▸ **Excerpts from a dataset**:
Content starts

96. (No1)
   3alpha,7alpha-dihydroxy-5beta-cholest-24-enoyl-CoA [peroxisome] + H2O [peroxisome] + 3.858e-09 prot_Q08426 [extracellular] + 3.858e-09 prot_P09110 [extracellular] + 3.858e-09 prot_P51659 [extracellular] -> (24R,25R)3alpha,7alpha,24-trihydroxy-5beta-cholestanoyl-CoA [peroxisome]
   Genes: ACAA1 and EHHADH and HSD17B4

97. (No1)
   (24R,25R)3alpha,7alpha,24-trihydroxy-5beta-cholestanoyl-CoA [peroxisome] + NAD+ [peroxisome] + 1.5288e-07 prot_Q08426 [extracellular] + 1.5288e-07 prot_P09110 [extracellular] + 1.5288e-07 prot_P51659 [extracellular] -> 3alpha,7alpha-dihydroxy-24-oxo-5beta-cholestanoyl coa [peroxisome] + H+ [peroxisome] + NADH [peroxisome]
   Genes: ACAA1 and EHHADH and HSD17B4

98. (arm)
   3alpha,7alpha-dihydroxy-24-oxo-5beta-cholestanoyl coa + CoA -> pmet_HMR_1710  (peroxisome)
   Genes: ACAA1 or SCP2 or MYO5B

99. (No1)
   1.8769e-05 prot_P09110 [extracellular] + pmet_HMR_1710 [peroxisome] -> chenodeoxycholoyl-CoA [peroxisome] + propanoyl-CoA [peroxisome]
   Genes: ACAA1

100. (No2)
   9.4162e-06 prot_P22307 [extracellular] + pmet_HMR_1710 [peroxisome] -> chenodeoxycholoyl-CoA [peroxisome] + propanoyl-CoA [peroxisome]
   Genes: SCP2

101. (No3)
   1.8769e-05 prot_Q9ULV0 [extracellular] + pmet_HMR_1710 [peroxisome] -> chenodeoxycholoyl-CoA [peroxisome] + propanoyl-CoA [peroxisome]
   Genes: MYO5B

102. Hydroxysteroid (17-Beta) Dehydrogenase 4 (No1)
   (24R,25R)3alpha,7alpha,24-trihydroxy-5beta-cholestanoyl-CoA [peroxisome] + 2 H+ [peroxisome] + 2 NADPH [peroxisome] + O2 [peroxisome] + 1.4172e-06 prot_P51659 [extracellular] -> 3alpha,7alpha-dihydroxy-5beta-cholest-24-enoyl-CoA [peroxisome] + 3 H2O [peroxisome] + 2 NADP+ [peroxisome]
   Genes: HSD17B4

103. Peroxisomal Thiolase 2 (No1)
   7 3alpha,7alpha-dihydroxy-5beta-cholest-24-enoyl-CoA [peroxisome] + 3 CO2 [peroxisome] + 8 CoA [peroxisome] + 2 H2O [peroxisome] + 7.533e-05 prot_P22307 [extracellular] -> 8 propanoyl-CoA [peroxisome] + 7 Chenodeoxyglycocholoyl Coenzyme A [peroxisome]
   Genes: SCP2

104. Propionyl Coenzyme A C2-Trimethyltridecanoyltransferase (No1)
   25(R)DHCA-CoA [peroxisome] + CoA [peroxisome] + O2 [peroxisome] + 9.4162e-06 prot_P22307 [extracellular] -> chenodeoxycholoyl-CoA [peroxisome] + H2O [peroxisome] + propanoyl-CoA [peroxisome]
   Genes: SCP2

105. (No2)
   0.0095785 prot_O14975 [extracellular] + pmet_HMR_1700 [peroxisome] -> 25(R)DHCA-CoA [peroxisome] + AMP [peroxisome] + PPi [peroxisome]
   Genes: SLC27A2

106. (No1)
   cholest-5-ene-3beta,7alpha,24(S)-triol [cytosol] + NAD+ [cytosol] + 0.0015753 prot_Q9H2F3 [extracellular] -> 4-cholesten-7alpha,24(S)-diol-3-one [cytosol] + H+ [cytosol] + NADH [cytosol]
   Genes: HSD3B7

107. (No1)
   4-cholesten-7alpha,24(S)-diol-3-one [cytosol] + H+ [cytosol] + NADPH [cytosol] + 0.0014245 prot_P51857 [extracellular] -> 5beta-cholestan-7alpha,24(S)-diol-3-one [cytosol] + NADP+ [cytosol]
   Genes: AKR1D1

108. (No1)
   5beta-cholestan-7alpha,24(S)-diol-3-one [cytosol] + H+ [cytosol] + NADPH [cytosol] + 0.0036075 prot_P17516 [extracellular] -> 5beta-cholestan-3alpha,7alpha,24(S)-triol [cytosol] + NADP+ [cytosol]
   Genes: AKR1C4

109. (No1)
   5beta-cholestan-3alpha,7alpha,24(S)-triol [mitochondria] + H+ [mitochondria] + NADPH [mitochondria] + O2 [mitochondria] + 0.0038052 prot_Q02318 [extracellular] -> 5beta-cholestan-3alpha,7alpha,24(S),27-tetrol [mitochondria] + H2O [mitochondria] + NADP+ [mitochondria]
   Genes: CYP27A1

110. (No1)
   5beta-cholestan-3alpha,7alpha,24(S),27-tetrol [mitochondria] + NADPH [mitochondria] + O2 [mitochondria] + 0.0038052 prot_Q02318 [extracellular] -> 3alpha,7alpha,24(S)-trihydroxy-5beta-cholestan-27-al [mitochondria] + H+ [mitochondria] + H2O [mitochondria] + NADP+ [mitochondria]
   Genes: CYP27A1

111. (No1)
   3alpha,7alpha,24(S)-trihydroxy-5beta-cholestan-27-al [mitochondria] + NADPH [mitochondria] + O2 [mitochondria] + 0.0038052 prot_Q02318 [extracellular] -> 3,7,24THCA [mitochondria] + H2O [mitochondria] + NADP+ [mitochondria]
   Genes: CYP27A1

Content ends

▸ **What the exercise asks**:
In the entries above, the lines from the one bearing "Genes: ACAA1 or SCP2 or MYO5B" up to and including the one bearing "102. Hydroxysteroid (17-Beta)" should be transcribed exactly; no other line is wanted.

▸ **Finished task**:
   Genes: ACAA1 or SCP2 or MYO5B

99. (No1)
   1.8769e-05 prot_P09110 [extracellular] + pmet_HMR_1710 [peroxisome] -> chenodeoxycholoyl-CoA [peroxisome] + propanoyl-CoA [peroxisome]
   Genes: ACAA1

100. (No2)
   9.4162e-06 prot_P22307 [extracellular] + pmet_HMR_1710 [peroxisome] -> chenodeoxycholoyl-CoA [peroxisome] + propanoyl-CoA [peroxisome]
   Genes: SCP2

101. (No3)
   1.8769e-05 prot_Q9ULV0 [extracellular] + pmet_HMR_1710 [peroxisome] -> chenodeoxycholoyl-CoA [peroxisome] + propanoyl-CoA [peroxisome]
   Genes: MYO5B

102. Hydroxysteroid (17-Beta) Dehydrogenase 4 (No1)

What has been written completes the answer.